Keep Your Courage is the eighth studio album by American singer-songwriter Natalie Merchant, released on April 14, 2023, by Nonesuch Records. It is her first full-length studio album since 2014's Natalie Merchant and Merchant also promoted the release with a tour, accompanied on some dates by a symphony orchestra. The album has received positive reviews, but faced criticism for its tone and length.
Composition and recording
After several years of focusing on being a single mother, Merchant returned to songwriting as an emotional outlet, composing songs for Keep Your Courage beginning in late 2020 or early 2021.[2] These represented the first songs that Merchant had written in six years.[3] The album is a song cycle built around the concept of having a courageous heart,[4] and is a concept album composed entirely of love songs, which Merchant was inspired to write after having surgery for ossification of the posterior longitudinal ligament[5] as well as an anaplasmosis infection that led to sepsis[6] and experiencing healing from love and care by others.[7][8] Lyrics discuss feelings of isolation that she had during the COVID-19 pandemic[9] and the album also explores political themes and feminism[10] and womanhood.[11] Many of the songs are written about or to fictional or mythological characters, which is a songwriting tool that Merchant uses to approach contemporary issues.[8][12] She also read mythology during the pandemic, as it felt like a mythological event to her.[13]
In-studio recordings only featured up to five persons at a time due to COVID restrictions, so the resulting music was made with layering recordings.[2] The cover is a photograph of a statue of Joan of Arc that Merchant found many years prior and kept.[14]
Release and promotion
"I was raising my daughter, and I'm a single mom... My days are so full that it never occurred to me that I should sit down and write a song.

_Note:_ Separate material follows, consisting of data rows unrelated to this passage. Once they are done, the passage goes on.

Disease: primary cerebellar degeneration
Species: Rattus norvegicus
Database: Rat Genome Database disease ontology annotations
Description: A heterogenous group of degenerative syndromes marked by progressive cerebellar dysfunction either in isolation or combined with other neurologic manifestations. Sporadic and inherited subtypes occur. Inheritance patterns include autosomal dominant, autosomal recessive, and X-linked.
Identifier: DOID:9277
Synonyms: corticostriatal spinal degeneration; corticostriatal-spinal degenerations; Early Onset Cerebellar Ataxia; Familial Spinocerebellar Degeneration; familial spinocerebellar degenerations; Hereditary Spinocerebellar Degeneration
Parent terms: is a neurodegenerative disease; is a cerebellar disease; is a spinal cord disease; is a Nervous System Heredodegenerative Disorders
Child terms with annotated genes: infantile cerebellar-retinal degeneration (2); neurodevelopmental disorder with cerebellar atrophy and motor dysfunction (1); cerebellar atrophy, developmental delay, and seizures (1); cerebellar atrophy with seizures and variable developmental delay (2); autosomal recessive spinocerebellar ataxia 2 (1); autosomal recessive spinocerebellar ataxia 19 (1); Galloway-Mowat syndrome (12); cerebellar atrophy, visual impairment, and psychomotor retardation (1); Friedreich ataxia (3); olivopontocerebellar atrophy (20); Spinocerebellar Ataxias (299); Neurodevelopmental Disorder with Microcephaly, Cerebral Atrophy, and Visual Impairment (1); NEURODEVELOPMENTAL DISORDER WITH CEREBELLAR ATROPHY AND WITH OR WITHOUT SEIZURES (3)
Further genes annotated only to more specific terms: 316
Evidence codes: ISO sequence orthology

Genes annotated directly (22):
- Nudt2 (nudix hydrolase 2): ISO from ClinVar PMID:25741868
- Mpz (myelin protein zero): ISO from ClinVar PMID:25741868
- Ercc4 (ERCC excision repair 4, endonuclease catalytic subunit): ISO from ClinVar PMID:20221251
- Sqstm1 (sequestosome 1): ISO from ClinVar PMID:25741868
- mt-Nd1 (NADH dehydrogenase 1, mitochondrial): ISO from ClinVar PMID:23246842
- Gls (glutaminase): ISO from ClinVar PMID:25741868
- Fga (fibrinogen alpha chain): ISO from ClinVar PMID:25741868
- Ighmbp2 (immunoglobulin mu DNA binding protein 2): ISO from ClinVar PMID:23566544
- Ank2 (ankyrin 2): ISO from ClinVar PMID:25741868
- Des (desmin): ISO from ClinVar PMID:25741868
- Kif1a (kinesin family member 1A): ISO from ClinVar PMID:25741868
- Sil1 (SIL1 nucleotide exchange factor): ISO from CTD; ISO from OMIM
- Dok7 (docking protein 7): ISO from ClinVar PMID:16917026
- Pla2g6 (phospholipase A2 group VI): ISO from ClinVar PMID:18414213
- Setx (senataxin): ISO from ClinVar PMID:25741868
- Sh3tc2 (SH3 domain and tetratricopeptide repeats 2): ISO from ClinVar PMID:25741868
- Acan (aggrecan): ISO PMID:9192671
- Dnm2 (dynamin 2): ISO from ClinVar PMID:17636067
- Sacs (sacsin molecular chaperone): ISO from ClinVar PMID:20488193
- Jag1 (jagged canonical Notch ligand 1): ISO from ClinVar PMID:25741868
- Hnrnpdl (heterogeneous nuclear ribonucleoprotein D-like): ISO from ClinVar PMID:25741868
- Med13 (mediator complex subunit 13): ISO from ClinVar
- FAM163B: (cell type enhanced, 50.6 nCPM)
- CREB3: (group enriched, 692.4 nCPM)
- TMA16: (cell type enhanced, 252.1 nCPM)
- WDR54: (cell type enhanced, 189.1 nCPM)
- CATSPERQ: (cell type enhanced, 6.9 nCPM)
- GRAMD1C: (cell type enhanced, 153.6 nCPM)
- ATL3: (group enriched, 1114.1 nCPM)
- OR9H1: (cell type enhanced, 1.0 nCPM)
- AGPAT3: (cell type enhanced, 292.5 nCPM)
- FAM120B: (cell type enriched, 2298.9 nCPM)
- HSF5: (cell type enhanced, 17.0 nCPM)
- FKBP7: (cell type enhanced, 65.1 nCPM)
- SLC2A8: (cell type enhanced, 582.2 nCPM)
- TLK2: (cell type enhanced, 333.8 nCPM)
- ZBTB39: (cell type enhanced, 31.4 nCPM)
- B9D1: (cell type enhanced, 223.8 nCPM)
- MRC2: (cell type enhanced, 200.7 nCPM)
- CD40LG: (cell type enhanced, 10.9 nCPM)
- TTLL8: (cell type enhanced, 24.7 nCPM)
- TTLL10: (cell type enriched, 1302.6 nCPM)
- GINM1: (cell type enhanced, 698.4 nCPM)
- NTRK3: (cell type enhanced, 226.3 nCPM)
- NPRL2: (cell type enhanced, 93.2 nCPM)
- IQCN: (cell type enhanced, 141.7 nCPM)
- ODF1: (cell type enhanced, 586.8 nCPM)
- CBX2: (cell type enhanced, 67.4 nCPM)
- C9orf50: (cell type enriched, 390.4 nCPM)
- SEC14L1: (cell type enhanced, 1361.1 nCPM)
- LRRC8C: (group enriched, 9.5 nCPM)
- ZNF573: (cell type enhanced, 452.4 nCPM)
- BAG6: (cell type enhanced, 612.0 nCPM)
- PPM1G: (group enriched, 5463.9 nCPM)
- NICOL1: (cell type enhanced, 575.9 nCPM)
- OBSL1 (obscurin like cytoskeletal adaptor 1): (group enriched, 2928.9 nCPM)
- MGAM: (cell type enhanced, 308.0 nCPM)
- ENSG00000267618: (cell type enhanced, 2.6 nCPM)
- PIP5KL1: (cell type enhanced, 39.6 nCPM)
- KCNG1: (cell type enhanced, 34.6 nCPM)
- TSNAXIP1: (cell type enhanced, 286.4 nCPM)
- ACE: (group enriched, 55.1 nCPM)
- POC1B: (cell type enhanced, 168.8 nCPM)
- MORN5: (group enriched, 996.5 nCPM)
- FAM229A: (cell type enhanced, 5145.6 nCPM)
- CXXC5: (cell type enhanced, 250.5 nCPM)
- ASCC2: (cell type enhanced, 200.2 nCPM)
- NEURL1: (cell type enhanced, 788.9 nCPM)
- CPTP: (cell type enhanced, 286.3 nCPM)
- FAM240C: (cell type enhanced, 8.4 nCPM)
- KLF14: (cell type enhanced, 5.5 nCPM)
- KLHL7: (cell type enhanced, 382.0 nCPM)
- KIF2B: (group enriched, 765.2 nCPM)
- SEPTIN12: (group enriched, 155.3 nCPM)
- ZNF709: (group enriched, 24.2 nCPM)
- TMCO2: (group enriched, 1496.9 nCPM)
- CCT7: (cell type enhanced, 360.8 nCPM)
- HARBI1: (cell type enhanced, 110.2 nCPM)
- TNIP3: (cell type enhanced, 92.0 nCPM)
- RHBDD2: (cell type enhanced, 530.6 nCPM)
- DUSP15: (cell type enriched, 1777.2 nCPM)
- FBXO43: (cell type enhanced, 10.8 nCPM)
- UBE2N: (cell type enriched, 13825.1 nCPM)
- PRAME: (cell type enhanced, 4.7 nCPM)
- NDUFV3: (cell type enriched, 2576.9 nCPM)
- NUP58: (cell type enhanced, 400.4 nCPM)
- SOD1 (superoxide dismutase 1): (cell type enhanced, 1476.3 nCPM)
- RAB3IP (RAB3A interacting protein): (cell type enhanced, 475.1 nCPM)
- WDR88: (cell type enhanced, 20.5 nCPM)
- ERICH6: (group enriched, 128.5 nCPM)
- CCSER2: (group enriched, 8992.9 nCPM)
- GPS1 (G protein pathway suppressor 1): (cell type enhanced, 137.3 nCPM)
# ADCK5 (aarF domain containing kinase 5)

Organism: Homo sapiens
Source: KEA3, HIPPIE library
Content: binding partners from HIPPIE

Interacting proteins (27):
- UQCRH (ubiquinol-cytochrome c reductase hinge protein)
- TNS2 (tensin 2)
- COQ8B (coenzyme Q8B)
- CHCHD2 (coiled-coil-helix-coiled-coil-helix domain containing 2)
- COQ8A (coenzyme Q8A)
- COQ3 (coenzyme Q3, methyltransferase)
- CLPB (ClpB family mitochondrial disaggregase)
- ERAL1 (Era like 12S mitochondrial rRNA chaperone 1)
- ALDH3A2 (aldehyde dehydrogenase 3 family member A2)
- HSPA6 (heat shock protein family A (Hsp70) member 6)
- RHOD (ras homolog family member D)
- PMPCA (peptidase, mitochondrial processing subunit alpha)
- POLDIP2 (DNA polymerase delta interacting protein 2)
- PREP (prolyl endopeptidase)
- COQ7 (coenzyme Q7, hydroxylase)
- ADCK5 (aarF domain containing kinase 5)
- COQ5 (coenzyme Q5, methyltransferase)
- IMMT (inner membrane mitochondrial protein)
- PMPCB (peptidase, mitochondrial processing subunit beta)
- COQ9 (coenzyme Q9)
- STOML2 (stomatin like 2)
- APOOL (apolipoprotein O like)
- C1QBP (complement C1q binding protein)
- FUS (FUS DNA/RNA binding protein)
- TIMM44 (translocase of inner mitochondrial membrane 44)
- COQ6 (coenzyme Q6, monooxygenase)
- GOLPH3 (golgi phosphoprotein 3)
Gene set: MRPL39
Species: Homo sapiens
Database: Enrichr library BioPlex 2017
Set type: proteins that physically interact with the named protein or belong to its complex
Resource: http://bioplex.hms.harvard.edu/

Genes (50):
ARMC8 MRPL30 MRPL16 MRPL47 MRPL3 MRPL4 NGRN MRPL40 PTCD1 MRPL41 MRPL10 MRPL28 MRPL35 MRPL13 MRPL34 MRPS18A MALSU1 MRPL15 MRPL44 MRPL57 MRPL50 MRPL22 MRPL38 MRPL58 MRPL2
MRPL55 MRPL12 MRPL14 MRPL18 MRPL11 MRPL42 TRUB2 RPUSD4 MRPL48 MRPL20 MTERF3 MRPS30 MRPL24 MRM3 PAK5 MRPL19 MRPL32 MRPL1 MRPL49 YARS2 MRPL51 MRPL45 MRPL46 MRPL17 MRPL27
Gene group: Glutamyl-tRNA amidotransferase subunits
Species: Homo sapiens
Database: HGNC gene groups
Description: References: PMID:19805282.
Identifier: HGNC group 1663

Members (3):
- GATB (glutamyl-tRNA amidotransferase subunit B)
- GATC (glutamyl-tRNA amidotransferase subunit C)
- QRSL1 (glutaminyl-tRNA amidotransferase subunit QRSL1)
RPSG
Escherichia coli K-12, Enrichr library PPI Hub Proteins

Set type: proteins that physically interact with the named protein or belong to its complex
Resource: http://amp.pharm.mssm.edu/X2K

Genes (174):
rfaD, rpsT, infC, cspG, rnr, cspC, ymjA, cspD, glnA, iclR, ygiC, ulaR, yecA, fmt, ribD, priC, rcsA, CTSE, rsgA, hslU, rhlE, pnp, rpsC, cspI, rlmN,
glmU, rlmE, ada, rutR, thrS, rpsI, moaA, TUF, rpsR, pyrH, tig, rsmC, PYCA, dusC, msyB, trmH, nikE, lysU, yibL, rpsS, rplA, yciH, tilS, mnmE, ihfB,
hypC, cspB, rpsF, yneG, rluF, yhcO, spoT, recO, acpS, rne, prmA, hupB, greA, lon, rplW, rpoZ, uvrC, rsmB, hslO, rplC, cspA, era, tcdA, rpsQ, clpP,
aidB, htpG, rpoB, cbrC, nusA, dcm, clpB, rpoC, speA, fimB, kdsA, grpE, rnpA, priB, allR, deaD, topA, ybeZ, rlmB, fliI, yhbY, hfq, nusG, hslV, hscB,
ybjX, rplQ, ppa, ydiE, sspB, hsdS, yfiF, xseA, rpsM, hrpA, dam, trmB, ibpA, der, lepA, rpoD, recG, infA, fabA, paaX, rpoN, rlhA, clpA, fabZ, selB,
rppH, ydiH, yihI, cspE, cbpA, rluC, rlmM, dnaX, dnaG, uvrD, arfB, yjaG, HYDA2, rimP, rpoA, lpxD, PYK, rlmL, fdhE, ftsE, rpsE, waaF, nfi, tgt, rhlB,
rpsO, pssA, acpP, intA, rplB, pth, mukB, pta, rplD, rpsD, hslR, yfjF, dnaA, wcaK, rplJ, rpsP, rluB, helD, maa, ppiC, ybhK, rpsB, prs, ftsH
Organism: Pseudomonas aeruginosa PAO1
Source: Gene Ontology annotations
Aspect: molecular function
Evidence codes: IBA biological aspect of ancestor; IEA electronic annotation; TAS traceable author statement

Genes annotated directly (3):
- fur (ferric uptake regulation protein): enables, TAS PMID:8522528
- hpcB (homoprotocatechuate 2,3-dioxygenase): enables, IEA
- PA2839 (hypothetical protein): enables, IEA

Genes annotated directly: enables, IBA (6):
- PA5275 (frataxin-like protein)
- iscU (scaffold protein)
- PA3808 (hypothetical protein)
- PA3306 (hypothetical protein)
- PA0310 (hypothetical protein)
- PA2602 (hypothetical protein)

GO term: ferrous iron binding
Binding to a ferrous iron ion, Fe(II).
Identifier: GO:0008198
Parent terms: is a iron ion binding
Organism: Candida albicans SC5314
Source: Gene Ontology annotations
Aspect: biological process
Evidence codes: IEP expression pattern; IGI genetic interaction; IMP mutant phenotype

Genes annotated directly (5):
- GAL1 (galactokinase): acts upstream of or within, IGI with SGD:S000000224 PMID:3062368; IMP PMID:27614020
- GAL10 (bifunctional UDP-glucose 4-epimerase/aldose 1-epimerase): acts upstream of or within, IGI with SGD:S000000223 PMID:17178245; IMP PMID:17178245; IEP PMID:17178245; IMP PMID:27614020
- GAL7 (UDP-glucose:hexose-1-phosphate uridylyltransferase): acts upstream of or within, IMP PMID:27614020
- RTG1 (Rtg1p): acts upstream of or within, IMP PMID:27614020
- RTG3 (Rtg3p): acts upstream of or within, IMP PMID:27614020

GO term: galactose catabolic process
The chemical reactions and pathways resulting in the breakdown of galactose, the aldohexose galacto-hexose.
Identifier: GO:0019388
Synonyms: galactose breakdown; galactose catabolism; galactose degradation
Parent terms: is a galactose metabolic process; is a hexose catabolic process
Child terms with annotated genes: beta-D-galactose catabolic process via UDP-galactose, Leloir pathway (1)
Organism: Mus musculus
Source: Mouse Genome Informatics, Mammalian Phenotype annotations of single-gene genotypes

Genes whose perturbation gives this phenotype (2):
- Glrb (glycine receptor, beta subunit): Glrb<spa>/Glrb<spa> PMID:4323808
- Hic1 (hypermethylated in cancer 1): Hic1<tm1Sbb>/Hic1<tm1Sbb> PMID:10655551

Phenotype: abnormal brain dura mater morphology
any structural anomaly of the fibrous membrane forming the outer of the three coverings that surrounds the brain within the cranial cavity; consists of two layers including the periosteal layer and the meningeal layer
Identifier: MP:0009025
Synonyms: abnormal cranial dura mater morphology; abnormal dura mater cranialis
Parent terms: is a abnormal brain meninges morphology
Organism: Schizosaccharomyces pombe
Source: Gene Ontology annotations
Aspect: molecular function
Evidence codes: IBA biological aspect of ancestor; IEA electronic annotation; ISS sequence or structural similarity

Genes annotated directly (1):
- pcm2: enables, IEA; ISS; IBA

GO term: protein-L-isoaspartate (D-aspartate) O-methyltransferase activity
Catalysis of the reaction: S-adenosyl-L-methionine + protein L-beta-aspartate = S-adenosyl-L-homocysteine + protein L-beta-aspartate methyl ester.
Identifier: GO:0004719
Parent terms: is a S-adenosylmethionine-dependent methyltransferase activity; is a protein carboxyl O-methyltransferase activity
# inositol metabolic process

Organism: Gallus gallus
Source: Gene Ontology annotations
Aspect: biological process
Evidence codes: IBA biological aspect of ancestor

The chemical reactions and pathways involving inositol, 1,2,3,4,5,6-cyclohexanehexol, a growth factor for animals and microorganisms.

Genes annotated directly (1):
- IMPA2 (inositol monophosphatase 2): involved in, IBA

Further genes annotated to more specific terms (2):
ISYNA1, MIOX

Identifier: GO:0006020
Synonyms: inositol metabolism; vitamin Bh metabolic process; vitamin Bh metabolism
Parent terms: is a polyol metabolic process
Child terms with annotated genes: inositol biosynthetic process (1); inositol catabolic process (1)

I was just focused on so many other things. It's an indulgence to sit down with the piano and sing. It got to the point where I forgot that I was a songwriter, or that I could write songs."
—Merchant on her extended absence from performing, recording, and songwriting, leading up to Keep Your Courage and its subsequent tour[15]
Two singles preceded the album's release: "Come On, Aphrodite" on February 15, 2023, and "Tower of Babel" on March 30, 2023.[16][17] Merchant participated in a promotion with Uncut to answer fans' questions[18] that ran in the June 2023 issue.[13] She also hosted a set on WDST, Radio Woodstock on April 15.[19] On April 18, 2023, Merchant released a third single off of the album, "Big Girls".[20]
Merchant withheld the release for almost a year in order to safely tour around the COVID-19 pandemic.[21] Beginning in May 2022, Merchant took the music from this album and prepared it for an orchestral arrangement.[22] The promotional tour was her first long-term tour in almost a decade[23] and found Merchant accompanied by a string quartet on all dates.[22] Merchant also performed on Good Morning America on June 20.[24]
In the table below, entries with an asterism (⁂) feature an orchestra.
Keep Your Courage received positive reviews from critics noted at review aggregator Metacritic. It has a weighted average score of 78 out of 100, based on seven reviews.[30] In No Depression, Jim Shahen characterizes this release as "full of ambitious musical passages, thoughtful lyrics, and fantastic vocal performances centered on the need for love and meaningful human connection".[1]PopMatters' Steve Horowitz rated Keep Your Courage a seven out of 10, noting an "alchemy" between the musicians and styles, but critiquing that Merchant "would be better if Merchant lightened up a bit... She would be more honest if she were funnier, and this would make her morals easier to digest."[7] Tom Dunne of The Irish Examiner listed this as one of his six favorite albums of the year so far in mid-April 2023.[31] John Murphy of musicOMH gave the album three out of five stars, praising individual tracks, but noting that "there are a couple of tracks that veer towards the forgettable, and the overall downbeat tempo of the album as a whole may test the patience of some listeners".[32] In The Daily Telegraph, Neil McCormick rated this album four out of five stars, praising "the cohesive, eternal quality of Merchant's ability to weave romantic, folk-rock ballads rich with organ, brass, and tidal waves of strings all anchored to simple piano melodies".[33] Editors at AllMusic Guide scored this release four out of five stars, with critic Stephen Thomas Erlewine praising the music for "celebrat[ing] compassion, empathy, and inspiration" while being "stately and sober", with "Merchant's inherently warm, empathetic voice keep[ing] the album from seeming still in its quiet moments".[34] Graham Reid of The New Zealand Herald included this in his favorite albums of 2023.[35] Editors at AllMusic included this among their favorite singer-songwriter music albums of 2023.[36]